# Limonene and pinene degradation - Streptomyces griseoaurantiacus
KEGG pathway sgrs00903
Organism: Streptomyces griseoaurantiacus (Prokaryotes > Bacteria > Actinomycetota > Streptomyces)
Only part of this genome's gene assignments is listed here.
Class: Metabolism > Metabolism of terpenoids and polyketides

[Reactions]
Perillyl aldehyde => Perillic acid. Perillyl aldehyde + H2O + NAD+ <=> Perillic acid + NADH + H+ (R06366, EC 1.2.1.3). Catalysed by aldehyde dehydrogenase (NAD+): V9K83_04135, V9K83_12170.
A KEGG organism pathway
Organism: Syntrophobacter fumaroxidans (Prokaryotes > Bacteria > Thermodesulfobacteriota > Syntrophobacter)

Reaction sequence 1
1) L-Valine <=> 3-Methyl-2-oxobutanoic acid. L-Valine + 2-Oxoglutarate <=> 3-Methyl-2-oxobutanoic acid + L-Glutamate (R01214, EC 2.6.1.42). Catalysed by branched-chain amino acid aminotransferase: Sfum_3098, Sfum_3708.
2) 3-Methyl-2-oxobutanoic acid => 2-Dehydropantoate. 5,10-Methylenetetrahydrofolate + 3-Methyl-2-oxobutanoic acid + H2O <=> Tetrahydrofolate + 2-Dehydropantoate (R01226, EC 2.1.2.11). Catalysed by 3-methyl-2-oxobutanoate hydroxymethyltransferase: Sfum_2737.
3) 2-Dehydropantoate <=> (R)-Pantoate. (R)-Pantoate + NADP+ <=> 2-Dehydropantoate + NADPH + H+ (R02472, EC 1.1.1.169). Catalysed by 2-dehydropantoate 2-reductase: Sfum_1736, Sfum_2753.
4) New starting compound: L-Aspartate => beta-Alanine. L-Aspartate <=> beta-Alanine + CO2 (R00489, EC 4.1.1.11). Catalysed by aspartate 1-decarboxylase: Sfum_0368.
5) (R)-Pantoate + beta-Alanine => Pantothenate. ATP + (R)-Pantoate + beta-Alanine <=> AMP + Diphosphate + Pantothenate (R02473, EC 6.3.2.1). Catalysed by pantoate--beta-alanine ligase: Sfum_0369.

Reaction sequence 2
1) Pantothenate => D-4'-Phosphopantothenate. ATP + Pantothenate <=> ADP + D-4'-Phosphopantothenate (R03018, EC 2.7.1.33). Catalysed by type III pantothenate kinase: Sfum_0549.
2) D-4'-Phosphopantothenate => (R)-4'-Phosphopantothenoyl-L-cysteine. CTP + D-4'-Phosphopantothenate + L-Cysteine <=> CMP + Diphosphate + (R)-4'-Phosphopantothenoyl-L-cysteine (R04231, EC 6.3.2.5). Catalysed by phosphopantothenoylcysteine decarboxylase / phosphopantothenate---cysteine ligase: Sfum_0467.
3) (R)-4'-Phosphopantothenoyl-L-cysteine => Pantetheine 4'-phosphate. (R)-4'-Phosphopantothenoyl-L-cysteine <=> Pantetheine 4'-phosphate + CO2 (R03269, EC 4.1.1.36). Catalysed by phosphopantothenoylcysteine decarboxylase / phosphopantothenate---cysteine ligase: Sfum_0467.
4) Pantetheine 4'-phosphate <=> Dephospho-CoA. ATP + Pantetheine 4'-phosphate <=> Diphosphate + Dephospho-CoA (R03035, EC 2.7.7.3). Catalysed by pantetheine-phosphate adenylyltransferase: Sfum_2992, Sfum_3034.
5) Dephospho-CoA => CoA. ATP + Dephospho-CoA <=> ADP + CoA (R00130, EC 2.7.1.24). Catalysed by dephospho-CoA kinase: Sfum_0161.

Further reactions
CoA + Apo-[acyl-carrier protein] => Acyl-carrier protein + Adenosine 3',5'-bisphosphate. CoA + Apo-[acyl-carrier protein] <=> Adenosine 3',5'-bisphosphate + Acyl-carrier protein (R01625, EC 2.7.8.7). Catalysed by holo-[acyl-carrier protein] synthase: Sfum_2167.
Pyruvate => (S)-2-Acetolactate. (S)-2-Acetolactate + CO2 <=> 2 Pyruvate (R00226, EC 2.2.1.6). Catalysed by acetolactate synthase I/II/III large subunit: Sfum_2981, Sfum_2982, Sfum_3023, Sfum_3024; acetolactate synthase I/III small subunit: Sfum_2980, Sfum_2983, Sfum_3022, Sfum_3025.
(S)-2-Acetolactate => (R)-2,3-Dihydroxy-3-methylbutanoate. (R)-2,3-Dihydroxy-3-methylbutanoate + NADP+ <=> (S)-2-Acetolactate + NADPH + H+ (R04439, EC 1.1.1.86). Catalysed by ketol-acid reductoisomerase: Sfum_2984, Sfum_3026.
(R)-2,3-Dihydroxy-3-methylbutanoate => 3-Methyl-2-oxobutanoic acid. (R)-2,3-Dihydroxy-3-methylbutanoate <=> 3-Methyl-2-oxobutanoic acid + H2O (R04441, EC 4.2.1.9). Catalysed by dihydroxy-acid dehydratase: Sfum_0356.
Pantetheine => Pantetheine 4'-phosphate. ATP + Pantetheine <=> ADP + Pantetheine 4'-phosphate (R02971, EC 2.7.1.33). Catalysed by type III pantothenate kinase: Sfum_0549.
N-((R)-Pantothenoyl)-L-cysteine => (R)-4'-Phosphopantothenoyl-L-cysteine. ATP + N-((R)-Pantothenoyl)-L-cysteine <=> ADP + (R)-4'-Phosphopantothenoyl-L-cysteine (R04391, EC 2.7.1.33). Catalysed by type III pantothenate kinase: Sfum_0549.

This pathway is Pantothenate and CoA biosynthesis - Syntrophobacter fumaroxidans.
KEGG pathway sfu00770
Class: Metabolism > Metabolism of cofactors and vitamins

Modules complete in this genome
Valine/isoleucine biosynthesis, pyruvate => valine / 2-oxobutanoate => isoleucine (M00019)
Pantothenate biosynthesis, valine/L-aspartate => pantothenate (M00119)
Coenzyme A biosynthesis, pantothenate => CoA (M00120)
============
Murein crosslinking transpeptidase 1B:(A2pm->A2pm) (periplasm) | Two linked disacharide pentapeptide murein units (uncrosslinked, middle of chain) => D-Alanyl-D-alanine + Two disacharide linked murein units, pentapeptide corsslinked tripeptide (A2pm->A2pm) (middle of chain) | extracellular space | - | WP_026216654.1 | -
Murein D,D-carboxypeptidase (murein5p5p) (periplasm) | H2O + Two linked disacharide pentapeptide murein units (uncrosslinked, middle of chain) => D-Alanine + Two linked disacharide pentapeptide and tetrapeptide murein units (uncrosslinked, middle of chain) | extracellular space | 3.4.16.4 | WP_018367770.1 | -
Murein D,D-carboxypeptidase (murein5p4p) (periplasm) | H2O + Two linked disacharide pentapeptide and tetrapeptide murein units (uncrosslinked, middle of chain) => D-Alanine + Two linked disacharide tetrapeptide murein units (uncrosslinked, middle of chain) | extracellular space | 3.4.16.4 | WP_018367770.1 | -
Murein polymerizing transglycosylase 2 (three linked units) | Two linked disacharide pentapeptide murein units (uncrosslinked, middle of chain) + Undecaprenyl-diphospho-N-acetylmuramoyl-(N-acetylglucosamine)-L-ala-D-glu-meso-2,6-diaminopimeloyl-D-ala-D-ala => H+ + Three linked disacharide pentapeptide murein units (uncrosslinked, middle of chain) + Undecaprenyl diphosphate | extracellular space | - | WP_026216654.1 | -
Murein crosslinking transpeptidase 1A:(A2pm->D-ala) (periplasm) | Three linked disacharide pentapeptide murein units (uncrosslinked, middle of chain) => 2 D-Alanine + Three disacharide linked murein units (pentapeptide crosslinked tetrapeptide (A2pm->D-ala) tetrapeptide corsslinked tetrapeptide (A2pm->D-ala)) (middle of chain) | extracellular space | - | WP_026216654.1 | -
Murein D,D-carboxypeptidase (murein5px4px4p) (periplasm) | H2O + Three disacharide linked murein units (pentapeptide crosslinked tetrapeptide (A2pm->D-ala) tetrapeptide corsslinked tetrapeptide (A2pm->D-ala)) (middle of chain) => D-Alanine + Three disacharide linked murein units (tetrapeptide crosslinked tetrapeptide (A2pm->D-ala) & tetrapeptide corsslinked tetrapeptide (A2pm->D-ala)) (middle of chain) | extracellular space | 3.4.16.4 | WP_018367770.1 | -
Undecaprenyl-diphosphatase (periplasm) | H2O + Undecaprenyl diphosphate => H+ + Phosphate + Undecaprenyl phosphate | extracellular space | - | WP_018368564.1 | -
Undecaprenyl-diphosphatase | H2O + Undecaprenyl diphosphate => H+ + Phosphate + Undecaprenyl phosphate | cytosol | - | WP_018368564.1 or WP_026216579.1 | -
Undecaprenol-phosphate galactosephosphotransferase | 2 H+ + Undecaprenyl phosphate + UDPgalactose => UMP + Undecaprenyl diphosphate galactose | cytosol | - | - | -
============
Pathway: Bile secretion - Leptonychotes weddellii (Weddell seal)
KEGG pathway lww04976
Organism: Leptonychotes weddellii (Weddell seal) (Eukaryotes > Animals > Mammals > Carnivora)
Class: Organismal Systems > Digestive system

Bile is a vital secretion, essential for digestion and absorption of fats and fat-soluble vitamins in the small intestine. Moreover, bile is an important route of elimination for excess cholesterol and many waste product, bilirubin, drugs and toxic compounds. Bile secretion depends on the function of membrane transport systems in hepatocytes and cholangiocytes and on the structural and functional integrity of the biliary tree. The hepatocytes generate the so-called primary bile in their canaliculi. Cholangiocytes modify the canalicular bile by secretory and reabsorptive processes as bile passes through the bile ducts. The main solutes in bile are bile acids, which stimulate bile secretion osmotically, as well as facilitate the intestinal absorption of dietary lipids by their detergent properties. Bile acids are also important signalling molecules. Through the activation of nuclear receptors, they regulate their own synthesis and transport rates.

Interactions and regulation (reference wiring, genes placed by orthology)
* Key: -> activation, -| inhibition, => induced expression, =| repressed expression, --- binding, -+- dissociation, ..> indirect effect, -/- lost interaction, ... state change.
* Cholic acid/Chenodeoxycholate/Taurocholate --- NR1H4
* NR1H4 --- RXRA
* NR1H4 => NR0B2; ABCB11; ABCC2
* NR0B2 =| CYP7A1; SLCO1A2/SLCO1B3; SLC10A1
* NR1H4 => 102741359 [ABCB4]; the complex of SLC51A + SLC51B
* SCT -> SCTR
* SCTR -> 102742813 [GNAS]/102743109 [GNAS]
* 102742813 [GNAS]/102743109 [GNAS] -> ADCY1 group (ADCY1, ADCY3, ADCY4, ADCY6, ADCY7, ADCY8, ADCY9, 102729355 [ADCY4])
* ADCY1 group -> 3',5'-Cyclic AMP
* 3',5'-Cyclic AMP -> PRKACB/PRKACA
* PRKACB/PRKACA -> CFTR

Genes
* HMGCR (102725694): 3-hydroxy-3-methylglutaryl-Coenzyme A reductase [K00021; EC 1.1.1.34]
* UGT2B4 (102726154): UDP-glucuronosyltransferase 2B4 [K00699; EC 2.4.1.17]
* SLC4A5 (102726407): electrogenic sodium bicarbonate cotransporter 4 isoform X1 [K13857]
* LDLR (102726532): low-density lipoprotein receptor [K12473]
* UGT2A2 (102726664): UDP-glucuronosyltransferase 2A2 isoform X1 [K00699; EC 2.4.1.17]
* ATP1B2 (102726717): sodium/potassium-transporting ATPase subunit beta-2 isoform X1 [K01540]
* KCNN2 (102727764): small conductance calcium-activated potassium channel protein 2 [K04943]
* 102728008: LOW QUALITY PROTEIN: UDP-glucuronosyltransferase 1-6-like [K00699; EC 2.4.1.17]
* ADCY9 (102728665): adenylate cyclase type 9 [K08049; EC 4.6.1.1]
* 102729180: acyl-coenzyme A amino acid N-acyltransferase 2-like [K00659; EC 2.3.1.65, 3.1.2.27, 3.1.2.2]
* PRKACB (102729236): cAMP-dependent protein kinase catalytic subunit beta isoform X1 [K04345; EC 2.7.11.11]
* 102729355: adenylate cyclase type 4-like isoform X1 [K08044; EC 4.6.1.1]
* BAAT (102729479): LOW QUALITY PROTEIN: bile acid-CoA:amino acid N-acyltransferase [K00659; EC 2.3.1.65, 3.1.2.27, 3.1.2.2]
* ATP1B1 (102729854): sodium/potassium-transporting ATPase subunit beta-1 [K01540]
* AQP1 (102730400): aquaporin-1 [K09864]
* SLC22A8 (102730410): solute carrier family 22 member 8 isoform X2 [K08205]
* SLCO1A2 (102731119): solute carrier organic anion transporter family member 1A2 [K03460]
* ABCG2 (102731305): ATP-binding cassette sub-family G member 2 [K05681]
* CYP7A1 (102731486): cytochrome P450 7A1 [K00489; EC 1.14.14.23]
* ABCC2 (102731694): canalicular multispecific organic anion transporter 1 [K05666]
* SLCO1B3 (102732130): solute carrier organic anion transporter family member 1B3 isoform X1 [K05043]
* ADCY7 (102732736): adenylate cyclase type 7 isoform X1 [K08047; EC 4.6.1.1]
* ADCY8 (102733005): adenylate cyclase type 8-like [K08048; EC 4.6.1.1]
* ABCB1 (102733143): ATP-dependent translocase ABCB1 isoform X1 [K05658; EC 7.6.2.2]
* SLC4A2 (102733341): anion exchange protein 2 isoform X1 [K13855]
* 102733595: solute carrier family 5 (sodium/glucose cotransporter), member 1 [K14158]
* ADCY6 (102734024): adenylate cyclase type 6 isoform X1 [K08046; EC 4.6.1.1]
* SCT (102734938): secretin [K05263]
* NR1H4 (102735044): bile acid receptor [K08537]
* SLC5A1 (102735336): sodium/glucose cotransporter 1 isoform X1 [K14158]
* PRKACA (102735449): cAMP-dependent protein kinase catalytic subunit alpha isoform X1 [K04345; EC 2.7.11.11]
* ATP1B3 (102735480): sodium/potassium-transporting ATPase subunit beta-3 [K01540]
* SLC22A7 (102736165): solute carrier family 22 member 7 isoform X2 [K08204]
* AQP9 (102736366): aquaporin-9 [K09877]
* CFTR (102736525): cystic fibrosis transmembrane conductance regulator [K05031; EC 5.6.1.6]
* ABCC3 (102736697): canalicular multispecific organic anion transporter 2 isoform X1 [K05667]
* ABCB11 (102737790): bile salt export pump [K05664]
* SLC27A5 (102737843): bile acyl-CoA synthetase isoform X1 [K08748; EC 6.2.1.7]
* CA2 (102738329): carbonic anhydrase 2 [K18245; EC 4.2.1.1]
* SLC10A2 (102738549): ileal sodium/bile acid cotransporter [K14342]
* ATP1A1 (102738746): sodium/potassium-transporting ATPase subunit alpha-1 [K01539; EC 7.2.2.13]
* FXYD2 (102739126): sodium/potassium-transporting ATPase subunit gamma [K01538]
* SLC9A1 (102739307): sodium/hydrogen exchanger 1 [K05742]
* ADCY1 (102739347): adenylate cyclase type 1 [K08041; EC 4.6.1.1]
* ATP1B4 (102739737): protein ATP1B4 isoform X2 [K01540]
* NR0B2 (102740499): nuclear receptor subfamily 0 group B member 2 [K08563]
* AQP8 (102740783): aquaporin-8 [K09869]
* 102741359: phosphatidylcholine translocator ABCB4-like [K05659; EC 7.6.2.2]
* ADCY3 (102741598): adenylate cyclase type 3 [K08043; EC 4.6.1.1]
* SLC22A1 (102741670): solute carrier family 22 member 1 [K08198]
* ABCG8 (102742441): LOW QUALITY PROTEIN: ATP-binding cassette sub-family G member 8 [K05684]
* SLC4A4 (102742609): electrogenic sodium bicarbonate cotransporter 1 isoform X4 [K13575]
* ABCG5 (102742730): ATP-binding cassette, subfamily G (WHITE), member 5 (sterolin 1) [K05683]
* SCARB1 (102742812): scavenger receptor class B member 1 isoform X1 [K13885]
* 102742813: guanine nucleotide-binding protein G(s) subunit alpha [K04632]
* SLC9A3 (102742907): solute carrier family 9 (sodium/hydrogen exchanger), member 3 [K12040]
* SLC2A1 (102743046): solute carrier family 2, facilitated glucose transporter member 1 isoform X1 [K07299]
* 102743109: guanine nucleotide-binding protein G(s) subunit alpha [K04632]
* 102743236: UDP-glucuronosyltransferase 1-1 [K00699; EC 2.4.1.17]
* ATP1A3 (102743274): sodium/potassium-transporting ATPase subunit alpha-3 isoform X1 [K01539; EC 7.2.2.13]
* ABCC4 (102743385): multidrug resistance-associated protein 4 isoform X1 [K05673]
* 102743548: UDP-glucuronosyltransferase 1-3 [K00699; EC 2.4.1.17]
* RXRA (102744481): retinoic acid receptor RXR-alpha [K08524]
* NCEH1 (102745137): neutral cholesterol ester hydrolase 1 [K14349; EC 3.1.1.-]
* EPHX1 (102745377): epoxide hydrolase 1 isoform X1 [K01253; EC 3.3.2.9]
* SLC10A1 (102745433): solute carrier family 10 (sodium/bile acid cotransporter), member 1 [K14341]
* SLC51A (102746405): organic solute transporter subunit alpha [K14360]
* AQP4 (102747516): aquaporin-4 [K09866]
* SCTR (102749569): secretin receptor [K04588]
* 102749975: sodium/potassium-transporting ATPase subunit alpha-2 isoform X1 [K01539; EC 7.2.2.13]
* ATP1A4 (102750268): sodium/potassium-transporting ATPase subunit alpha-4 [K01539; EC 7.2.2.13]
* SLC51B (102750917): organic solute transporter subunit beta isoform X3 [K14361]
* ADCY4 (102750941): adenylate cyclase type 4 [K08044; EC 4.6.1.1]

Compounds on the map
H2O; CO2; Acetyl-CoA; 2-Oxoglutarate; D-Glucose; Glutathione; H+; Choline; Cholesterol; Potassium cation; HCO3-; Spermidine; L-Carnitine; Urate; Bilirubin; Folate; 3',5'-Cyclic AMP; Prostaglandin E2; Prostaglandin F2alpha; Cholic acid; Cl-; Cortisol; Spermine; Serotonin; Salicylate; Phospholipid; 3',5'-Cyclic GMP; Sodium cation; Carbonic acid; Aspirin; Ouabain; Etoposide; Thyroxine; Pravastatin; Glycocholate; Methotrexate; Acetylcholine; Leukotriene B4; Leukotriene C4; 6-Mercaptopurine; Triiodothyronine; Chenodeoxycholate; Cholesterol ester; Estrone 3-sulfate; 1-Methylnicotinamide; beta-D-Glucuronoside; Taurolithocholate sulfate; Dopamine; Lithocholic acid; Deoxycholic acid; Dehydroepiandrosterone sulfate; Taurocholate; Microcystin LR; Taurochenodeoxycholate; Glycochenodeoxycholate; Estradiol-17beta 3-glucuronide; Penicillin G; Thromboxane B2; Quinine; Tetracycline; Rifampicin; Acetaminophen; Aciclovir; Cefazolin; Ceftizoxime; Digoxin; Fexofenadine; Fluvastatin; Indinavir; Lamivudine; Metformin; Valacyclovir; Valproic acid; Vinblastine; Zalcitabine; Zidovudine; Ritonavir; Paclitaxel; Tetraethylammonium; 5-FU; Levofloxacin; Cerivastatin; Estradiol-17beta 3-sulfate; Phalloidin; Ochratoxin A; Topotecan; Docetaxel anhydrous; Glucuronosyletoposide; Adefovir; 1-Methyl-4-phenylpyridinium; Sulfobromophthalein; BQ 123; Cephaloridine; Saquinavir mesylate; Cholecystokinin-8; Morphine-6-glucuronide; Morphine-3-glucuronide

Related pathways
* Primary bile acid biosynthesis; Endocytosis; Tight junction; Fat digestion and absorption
============
-- Exercise prompt --
Find where the line with "2-like [K00659; EC 2.3.1.65, 3.1.2.27, 3.1.2.2]" sits in the material above, then copy exactly from it through the line with "[K05658; EC 7.6.2.2]". Add no other line.

-- Written solution --
* 102729180: acyl-coenzyme A amino acid N-acyltransferase 2-like [K00659; EC 2.3.1.65, 3.1.2.27, 3.1.2.2]
* PRKACB (102729236): cAMP-dependent protein kinase catalytic subunit beta isoform X1 [K04345; EC 2.7.11.11]
* 102729355: adenylate cyclase type 4-like isoform X1 [K08044; EC 4.6.1.1]
* BAAT (102729479): LOW QUALITY PROTEIN: bile acid-CoA:amino acid N-acyltransferase [K00659; EC 2.3.1.65, 3.1.2.27, 3.1.2.2]
* ATP1B1 (102729854): sodium/potassium-transporting ATPase subunit beta-1 [K01540]
* AQP1 (102730400): aquaporin-1 [K09864]
* SLC22A8 (102730410): solute carrier family 22 member 8 isoform X2 [K08205]
* SLCO1A2 (102731119): solute carrier organic anion transporter family member 1A2 [K03460]
* ABCG2 (102731305): ATP-binding cassette sub-family G member 2 [K05681]
* CYP7A1 (102731486): cytochrome P450 7A1 [K00489; EC 1.14.14.23]
* ABCC2 (102731694): canalicular multispecific organic anion transporter 1 [K05666]
* SLCO1B3 (102732130): solute carrier organic anion transporter family member 1B3 isoform X1 [K05043]
* ADCY7 (102732736): adenylate cyclase type 7 isoform X1 [K08047; EC 4.6.1.1]
* ADCY8 (102733005): adenylate cyclase type 8-like [K08048; EC 4.6.1.1]
* ABCB1 (102733143): ATP-dependent translocase ABCB1 isoform X1 [K05658; EC 7.6.2.2]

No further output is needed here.